Cristina Marques, ao olhar para trás, lembra-se da luta que enfrentou desde muito jovem para continuar a sua escolarização. Ao crescer numa família humilde, com um pai sapateiro, a sua trajetória de vida foi influenciada pela educação tradicional de uma época. “O meu pai tinha interiorizado a lição de Salazar, que dizia que as raparigas não estudam, que devem aprender uma profissão como a costura. Para eu continuar a estudar e ir para o quinto ano, foi uma luta”, recordou. Destacando que, se fosse rapaz, a sua história seria diferente. “A minha família não era um caso isolado. Era o protótipo da família salazarista, e isso marcou-me no resto do meu percurso”, admitiu.
Hoje, Cristina Marques sente-se uma pessoa profissionalmente realizada. “Fazer aquilo de que gostamos é crucial para tudo”, acrescentou, com uma sinceridade que reflete a sua experiência.

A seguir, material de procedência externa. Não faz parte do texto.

One subsystem of AGORA2 Lactobacillus crispatus 214 1, a genome-scale metabolic model of Lactobacillus crispatus 214 1, version 2.01: 9 reactions and 8 genes.
Reactions are grouped by the subsystem they have in other AGORA2 strains.

reaction | equation | compartment | EC | gene rule | PMID
aspartate kinase, irreversible | L-aspartate + ATP => 4-Phospho-L-aspartate + ADP | cytoplasm | - | HMPREF0891_RS02280 or HMPREF0891_RS09265 | -
aspartate-semialdehyde dehydrogenase | L-Aspartate 4-semialdehyde + NADP+ + phosphate <=> 4-Phospho-L-aspartate + H+ + NADPH | cytoplasm | 1.2.1.11 | HMPREF0891_RS09300 | -
Glycine Hydroxymethyltransferase, Reversible | L-serine + 5,6,7,8-Tetrahydrofolate <=> Glycine + H2O + 5,10-Methylenetetrahydrofolate | cytoplasm | 2.1.2.1 | HMPREF0891_RS02585 | -
glycerate dehydrogenase | H+ + 3-hydroxypyruvate + NADH <=> D-glycerate + NAD+ | cytoplasm | 1.1.1.29 | HMPREF0891_RS06885 | -
Glycerate dehydrogenase (NADP) | H+ + 3-hydroxypyruvate + NADPH <=> D-glycerate + NADP+ | cytoplasm | 1.1.1.79, 1.1.1.81 | HMPREF0891_RS06885 | -
homoserine dehydrogenase (NADH) | L-homoserine + NAD+ <=> L-Aspartate 4-semialdehyde + H+ + NADH | cytoplasm | 1.1.1.3 | HMPREF0891_RS02290 | -
homoserine dehydrogenase (NADPH) | L-homoserine + NADP+ <=> L-Aspartate 4-semialdehyde + H+ + NADPH | cytoplasm | 1.1.1.3 | HMPREF0891_RS02290 | -
homoserine kinase | ATP + L-homoserine => ADP + H+ + O-phosphonato-L-homoserine(2-) | cytoplasm | 2.7.1.39 | HMPREF0891_RS02295 | -
Threonine Synthase | H2O + O-phosphonato-L-homoserine(2-) => phosphate + L-threonine | cytoplasm | 4.2.3.1 | HMPREF0891_RS02285 | -

Genes: HMPREF0891_RS09300, HMPREF0891_RS02280, HMPREF0891_RS09265, HMPREF0891_RS02585, HMPREF0891_RS06885, HMPREF0891_RS02290, HMPREF0891_RS02295, HMPREF0891_RS02285

Subsystem: Glycine, serine, alanine, and threonine metabolism
- 268 EF-G.GTP + 15 EF-Tu.GTP.ala1-tRNA + 2 EF-Tu.GTP.ala2-tRNA + 12 EF-Tu.GTP.arg1-tRNA + 7 EF-Tu.GTP.argX-tRNA + 6 EF-Tu.GTP.asn1-tRNA + 10 EF-Tu.GTP.asp1-tRNA + 6 EF-Tu.GTP.cysT-tRNA + 8 EF-Tu.GTP.gln1-tRNA + 2 EF-Tu.GTP.gln2-tRNA + 21 EF-Tu.GTP.glu1-tRNA + 13 EF-Tu.GTP.gly1-tRNA + 2 EF-Tu.GTP.glyT-tRNA + 6 EF-Tu.GTP.glyU-tRNA + 10 EF-Tu.GTP.hisR-tRNA + 12 EF-Tu.GTP.ile1-tRNA + EF-Tu.GTP.ile2-tRNA + 19 EF-Tu.GTP.leu1-tRNA + 5 EF-Tu.GTP.leu2-tRNA + 7 EF-Tu.GTP.leuU-tRNA + 4 EF-Tu.GTP.leuZ-tRNA + 16 EF-Tu.GTP.lys1-tRNA + 3 EF-Tu.GTP.met1-tRNA + 6 EF-Tu.GTP.phe1-tRNA + 10 EF-Tu.GTP.pro1-tRNA + 3 EF-Tu.GTP.pro2-tRNA + 2 EF-Tu.GTP.proL-tRNA + 2 EF-Tu.GTP.proM-tRNA + EF-Tu.GTP.ser2-tRNA + 2 EF-Tu.GTP.ser3-tRNA + 4 EF-Tu.GTP.serT-tRNA + 8 EF-Tu.GTP.serV-tRNA + 5 EF-Tu.GTP.thr1-tRNA + EF-Tu.GTP.thr2-tRNA + 4 EF-Tu.GTP.thr3-tRNA + EF-Tu.GTP.thrU-tRNA + 5 EF-Tu.GTP.trpT-tRNA + 8 EF-Tu.GTP.tyr1-tRNA + 15 EF-Tu.GTP.val1-tRNA + 4 EF-Tu.GTP.val3-tRNA + 1340 mg2 + rib_ini_b3635_1 -> rib_70_elo1_b3635_1_cplx. tl_elo_b3635_1_rib1, no gene assigned.
- 267 H2O + rib_70_elo1_b3635_1_cplx -> 267 EF-G.GDP + 267 EF-Tu.GDP + 15 ala1_tRNA + 2 ala2_tRNA + 12 arg1_tRNA + 7 argX_tRNA + 6 asn1_tRNA + 10 asp1_tRNA + 6 cysT_tRNA + fmet_tRNA + 8 gln1_tRNA + 2 gln2_tRNA + 21 glu1_tRNA + 13 gly1_tRNA + 2 glyT_tRNA + 6 glyU_tRNA + 534 H+ + 10 hisR_tRNA + 12 ile1_tRNA + ile2_tRNA + 19 leu1_tRNA + 5 leu2_tRNA + 7 leuU_tRNA + 4 leuZ_tRNA + 15 lys1_tRNA + 3 met1_tRNA + 1340 mg2 + 6 phe1_tRNA + 534 Phosphate + 10 pro1_tRNA + 3 pro2_tRNA + 2 proL_tRNA + 2 proM_tRNA + rib_70_elo2_b3635_1_cplx + ser2_tRNA + 2 ser3_tRNA + 4 serT_tRNA + 8 serV_tRNA + 5 thr1_tRNA + thr2_tRNA + 4 thr3_tRNA + thrU_tRNA + 5 trpT_tRNA + 8 tyr1_tRNA + 15 val1_tRNA + 4 val3_tRNA. tl_elo_b3635_1_rib2, no gene assigned.
- 1876 EF-G.GTP + 105 EF-Tu.GTP.ala1-tRNA + 14 EF-Tu.GTP.ala2-tRNA + 84 EF-Tu.GTP.arg1-tRNA + 49 EF-Tu.GTP.argX-tRNA + 42 EF-Tu.GTP.asn1-tRNA + 70 EF-Tu.GTP.asp1-tRNA + 42 EF-Tu.GTP.cysT-tRNA + 56 EF-Tu.GTP.gln1-tRNA + 14 EF-Tu.GTP.gln2-tRNA + 147 EF-Tu.GTP.glu1-tRNA + 91 EF-Tu.GTP.gly1-tRNA + 14 EF-Tu.GTP.glyT-tRNA + 42 EF-Tu.GTP.glyU-tRNA + 70 EF-Tu.GTP.hisR-tRNA + 84 EF-Tu.GTP.ile1-tRNA + 7 EF-Tu.GTP.ile2-tRNA + 133 EF-Tu.GTP.leu1-tRNA + 35 EF-Tu.GTP.leu2-tRNA + 49 EF-Tu.GTP.leuU-tRNA + 28 EF-Tu.GTP.leuZ-tRNA + 112 EF-Tu.GTP.lys1-tRNA + 21 EF-Tu.GTP.met1-tRNA + 42 EF-Tu.GTP.phe1-tRNA + 70 EF-Tu.GTP.pro1-tRNA + 21 EF-Tu.GTP.pro2-tRNA + 14 EF-Tu.GTP.proL-tRNA + 14 EF-Tu.GTP.proM-tRNA + 7 EF-Tu.GTP.ser2-tRNA + 14 EF-Tu.GTP.ser3-tRNA + 28 EF-Tu.GTP.serT-tRNA + 56 EF-Tu.GTP.serV-tRNA + 35 EF-Tu.GTP.thr1-tRNA + 7 EF-Tu.GTP.thr2-tRNA + 28 EF-Tu.GTP.thr3-tRNA + 7 EF-Tu.GTP.thrU-tRNA + 35 EF-Tu.GTP.trpT-tRNA + 56 EF-Tu.GTP.tyr1-tRNA + 105 EF-Tu.GTP.val1-tRNA + 28 EF-Tu.GTP.val3-tRNA + 9380 mg2 + rib_ini_b3635_7 -> rib_70_elo1_b3635_7_cplx. tl_elo_b3635_7_rib1, no gene assigned.
- 1869 H2O + rib_70_elo1_b3635_7_cplx -> 1869 EF-G.GDP + 1869 EF-Tu.GDP + 105 ala1_tRNA + 14 ala2_tRNA + 84 arg1_tRNA + 49 argX_tRNA + 42 asn1_tRNA + 70 asp1_tRNA + 42 cysT_tRNA + 7 fmet_tRNA + 56 gln1_tRNA + 14 gln2_tRNA + 147 glu1_tRNA + 91 gly1_tRNA + 14 glyT_tRNA + 42 glyU_tRNA + 3738 H+ + 70 hisR_tRNA + 84 ile1_tRNA + 7 ile2_tRNA + 133 leu1_tRNA + 35 leu2_tRNA + 49 leuU_tRNA + 28 leuZ_tRNA + 105 lys1_tRNA + 21 met1_tRNA + 9380 mg2 + 42 phe1_tRNA + 3738 Phosphate + 70 pro1_tRNA + 21 pro2_tRNA + 14 proL_tRNA + 14 proM_tRNA + rib_70_elo2_b3635_7_cplx + 7 ser2_tRNA + 14 ser3_tRNA + 28 serT_tRNA + 56 serV_tRNA + 35 thr1_tRNA + 7 thr2_tRNA + 28 thr3_tRNA + 7 thrU_tRNA + 35 trpT_tRNA + 56 tyr1_tRNA + 105 val1_tRNA + 28 val3_tRNA. tl_elo_b3635_7_rib2, no gene assigned.
- 54 EF-G.GTP + 3 EF-Tu.GTP.ala1-tRNA + 3 EF-Tu.GTP.arg1-tRNA + EF-Tu.GTP.asn1-tRNA + EF-Tu.GTP.asp1-tRNA + EF-Tu.GTP.gln1-tRNA + 4 EF-Tu.GTP.glu1-tRNA + 3 EF-Tu.GTP.gly1-tRNA + 2 EF-Tu.GTP.hisR-tRNA + 4 EF-Tu.GTP.ile1-tRNA + 3 EF-Tu.GTP.leu1-tRNA + 12 EF-Tu.GTP.lys1-tRNA + 2 EF-Tu.GTP.phe1-tRNA + EF-Tu.GTP.pro1-tRNA + EF-Tu.GTP.proM-tRNA + 2 EF-Tu.GTP.ser2-tRNA + EF-Tu.GTP.thr1-tRNA + 3 EF-Tu.GTP.thr2-tRNA + EF-Tu.GTP.thr3-tRNA + 2 EF-Tu.GTP.tyr1-tRNA + EF-Tu.GTP.val1-tRNA + 3 EF-Tu.GTP.val3-tRNA + 270 mg2 + rib_ini_b3636_1 -> rib_70_elo1_b3636_1_cplx. tl_elo_b3636_1_rib1, no gene assigned.
- 53 H2O + rib_70_elo1_b3636_1_cplx -> 53 EF-G.GDP + 53 EF-Tu.GDP + 3 ala1_tRNA + 3 arg1_tRNA + asn1_tRNA + asp1_tRNA + fmet_tRNA + gln1_tRNA + 4 glu1_tRNA + 3 gly1_tRNA + 106 H+ + 2 hisR_tRNA + 4 ile1_tRNA + 3 leu1_tRNA + 11 lys1_tRNA + 270 mg2 + 2 phe1_tRNA + 106 Phosphate + pro1_tRNA + proM_tRNA + rib_70_elo2_b3636_1_cplx + 2 ser2_tRNA + thr1_tRNA + 3 thr2_tRNA + thr3_tRNA + 2 tyr1_tRNA + val1_tRNA + 3 val3_tRNA. tl_elo_b3636_1_rib2, no gene assigned.
- 162 EF-G.GTP + 9 EF-Tu.GTP.ala1-tRNA + 9 EF-Tu.GTP.arg1-tRNA + 3 EF-Tu.GTP.asn1-tRNA + 3 EF-Tu.GTP.asp1-tRNA + 3 EF-Tu.GTP.gln1-tRNA + 12 EF-Tu.GTP.glu1-tRNA + 9 EF-Tu.GTP.gly1-tRNA + 6 EF-Tu.GTP.hisR-tRNA + 12 EF-Tu.GTP.ile1-tRNA + 9 EF-Tu.GTP.leu1-tRNA + 36 EF-Tu.GTP.lys1-tRNA + 6 EF-Tu.GTP.phe1-tRNA + 3 EF-Tu.GTP.pro1-tRNA + 3 EF-Tu.GTP.proM-tRNA + 6 EF-Tu.GTP.ser2-tRNA + 3 EF-Tu.GTP.thr1-tRNA + 9 EF-Tu.GTP.thr2-tRNA + 3 EF-Tu.GTP.thr3-tRNA + 6 EF-Tu.GTP.tyr1-tRNA + 3 EF-Tu.GTP.val1-tRNA + 9 EF-Tu.GTP.val3-tRNA + 810 mg2 + rib_ini_b3636_3 -> rib_70_elo1_b3636_3_cplx. tl_elo_b3636_3_rib1, no gene assigned.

Desde muito jovem, a professora sabia que a sua vocação era a de ensinar. “Eu ainda nem tinha ido para a escola primária e já dava aulas, alinhava bonecas e o gato, tudo à minha frente. Sabia o que queria. Sei que os tempos são outros, e o mercado de trabalho é diferente agora, mas o que me ajudou foi sempre seguir a minha paixão”, explicou com clareza.
Em relação ao legado que deseja deixar, Cristina Marques espera ser lembrada como a professora que ajudou os alunos a crescer, a prepararem-se para a vida. “Gostaria que me recordassem como a professora que os ajudava a se entenderem, que os preparava para a vida. Não sou uma pessoa que gosta de se apegar ao fim de uma carreira, porque vou continuar a trabalhar”, afirmou. A sua relação com os ex-alunos, para ela, vai além do período escolar, acabando por manter “uma ligação especial” com todos.